## Dataset entries

- - -

Organism: Homo sapiens
Location: Membrane; Multi-pass membrane protein
General function: Involved in ion channel activity
Specific function: Mediates the voltage-dependent proton permeability of excitable membranes. Forms a proton-selective channel through which protons may pass in accordance with their electrochemical gradient. Proton efflux, accompanied by membrane depolarization, facilitates acute production of reactive oxygen species in phagocytosis
Domains: Ion_trans (PF00520)

## Associated metabolites
Hydrogen

## Gene Ontology
Component: cell part; membrane
Function: ion channel activity; ion transmembrane transporter activity; substrate-specific transmembrane transporter activity; transmembrane transporter activity; transporter activity
Process: establishment of localization; transport; ion transport; transmembrane transport

## References
PMID 15489334, PMID 16541075, PMID 12975309, PMID 16554753

Protein: Voltage-gated hydrogen channel 1 (gene HVCN1, UniProt Q96D96, HMDBP10927, locus 12q24.11); also called HV1, Hydrogen voltage-gated channel 1, Voltage sensor domain-only protein
Relations of Homo sapiens PGBP in Comparative Toxicogenomics Database, through Pathway Commons

PGBP is affected by benzo[a]pyrene [PMID 27901495]; valproic acid [PMID 29154799].
ATP-dependent RNA helicase DDX42 (gene DDX42, UniProt Q86XP3, HMDBP11675, locus 17q23.3); also called DEAD box protein 42, RNA helicase-like protein, RNA helicase-related protein, SF3b DEAD box protein, Splicing factor 3B-associated 125 kDa protein, RHELP, RNAHP, SF3b125

Organism: Homo sapiens
EC: 3.6.4.13
Specific function: ATP-dependent RNA helicase. Binds to partially double-stranded RNAs (dsRNAs) in order to unwind RNA secondary structures. Unwinding is promoted in the presence of single-strand binding proteins. Mediates also RNA duplex formation thereby displacing the single-strand RNA binding protein. ATP and ADP modulate its activity: ATP binding and hydrolysis by DDX42 triggers RNA strand separation, whereas the ADP-bound form of the protein triggers annealing of complementary RNA strands. Involved in the survival of cells by interacting with TP53BP2 and thereby counteracting the apoptosis-stimulating activity of TP53BP2. Relocalizes TP53BP2 to the cytoplasm.

Pathways:
Spliceosome (map03040)

Associated metabolites:
Adenosine triphosphate; Water; ADP; Phosphate

Gene Ontology:
Biological process: protein localization
Cellular component: cytoplasm; nucleus; nuclear speck; Cajal body
Molecular function: ATP binding; RNA binding; ATP-dependent helicase activity
Organism: Homo sapiens

Regulation collected from pathway and interaction resources:
- ATM (Serine-protein kinase ATM) acts on [this gene product] [SPIKE; PMID 17525332, 20164059]
- AR (Androgen receptor) regulates transcription of [this gene product] [HTRIdb; PMID 20610535]
- FOXP3 (Forkhead box protein P3) regulates transcription of [this gene product] [HTRIdb; PMID 20554955]
- YY1 (Transcriptional repressor protein YY1) represses transcription of [this gene product] [JASPAR, ORegAnno, DoRothEA confidence A; PMID 22951020]
- Binding partners, no direction known: UPF1 [HPRD, SPIKE; PMID 15231747]; WWOX [DOMINO, SPIKE; PMID 16055720]

Intercellular roles and location: intracellular

Target: RPRD2
Identifier: Q5VT52
Protein name: Regulation of nuclear pre-mRNA domain-containing protein 2
Reaction: H2O + N-Acetyl-L-serine <-> L-Serine + Acetate (SABIO-RK)

Lactococcus lactis subsp. cremoris: aminoacylase (EC 3.5.1.14), Q9AH13. Source: Purification and characterisation of a lactococcal aminoacylase (PMID 12682714).
  - N-Acetyl-L-serine + H2O => Acetate + L-Serine; rate law Michaelis-Menten; recombinant; pH 7, 30 °C; Vmax 0.002603 ± 0.0003483 mol s^-1 g^-1, concentration(unknown compound) 0.02 mg/ml, concentration(N-Acetyl-L-serine) 0.001 to 0.04 M, Km(N-Acetyl-L-serine) 0.0042 ± 0.0003 M
Possible Homo sapiens genes, matched automatically to the figure's text: PYGL, GLUL, CPD

Caption: Signalling interaction of the death receptor pathway and mitochondrial pathway. In the death receptor pathway, TNFR can interrupt the interaction of Cypd and ANT in a RIP1‐dependent manner, which produces much mitochondrial ROS. The mitochondrial ROS can promote the auto‐phosphorylation of RIP1 and assembly of the necrosome while the cytoplasm ROS cannot. RIP3 can promote mitochondrial ROS production through activation of the metabolism enzymes. The mitochondrial ROS is also the key stimulator of the MPTP opening
Paper: Molecular mechanism and therapy application of necrosis during myocardial injury. Tao Xu, et al. J Cell Mol Med. 2018 May;22(5):2547-2557. PMC5908099, Figure 4
Pathway figure: Signalling interaction of the death receptor pathway and mitochondrial pathway
Relations of Homo sapiens SMIM32 in Comparative Toxicogenomics Database, through Pathway Commons

SMIM32 is affected by S-(1,2-dichlorovinyl)-L-cysteine [PMID 35811015]; benzo[a]pyrene [PMID 27901495]; gold molecular entity [PMID 34973136]; lipopolysaccharide [PMID 35811015]; malathion [PMID 37047231]; permethrin [PMID 37047231]; sodium arsenite [PMID 34032870]; titanium dioxide [PMID 34973136]; valproic acid [PMID 29154799].
TPI1 (SGD:S000002457)
Organism: Saccharomyces cerevisiae S288C
Type: Gene Ontology causal activity model

Annotated activities:
- TPI1 acts in glycolytic process [mutant phenotype: PMID 11329176]
- TPI1 has triose-phosphate isomerase activity [direct assay: PMID 236471]
Other statements:
- TPI1 (located in cytoplasm) [high throughput direct assay: PMID 11914276]
- TPI1 (located in mitochondrion) [direct assay: PMID 16962558]
- TPI1 (located in plasma membrane) [high throughput direct assay: PMID 16622836]
Chlorophyll biosynthesis in Synechococcus sp. (strain CC9311)

Class: Porphyrin-containing compound metabolism

Member: Glutamyl-tRNA reductase, gene hemA (sync_1686), UniProt Q0I9I2, EC 1.2.1.70
  (S)-4-amino-5-oxopentanoate + tRNA(Glu) + NADP(+) = L-glutamyl-tRNA(Glu) + NADPH + H(+) [RHEA:12344]
  Evidence for the pathway: by sequence model
Member: Porphobilinogen deaminase, gene hemC (sync_2036), UniProt Q0I8I3, EC 2.5.1.61
  4 porphobilinogen + H2O = hydroxymethylbilane + 4 NH4(+) [RHEA:13185]
  Cofactors: dipyrromethane
  Evidence for the pathway: by sequence model
Member: Glutamate-1-semialdehyde 2,1-aminomutase, gene hemL (sync_2058), UniProt Q0I8G1, EC 5.4.3.8
  (S)-4-amino-5-oxopentanoate = 5-aminolevulinate [RHEA:14265]
  Cofactors: pyridoxal 5'-phosphate
  Location: Cytoplasm
  Evidence for the pathway: by sequence model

- - -

From the material above, copy each line that includes the word "pyrene".

PGBP is affected by benzo[a]pyrene [PMID 27901495]; valproic acid [PMID 29154799].
SMIM32 is affected by S-(1,2-dichlorovinyl)-L-cysteine [PMID 35811015]; benzo[a]pyrene [PMID 27901495]; gold molecular entity [PMID 34973136]; lipopolysaccharide [PMID 35811015]; malathion [PMID 37047231]; permethrin [PMID 37047231]; sodium arsenite [PMID 34032870]; titanium dioxide [PMID 34973136]; valproic acid [PMID 29154799].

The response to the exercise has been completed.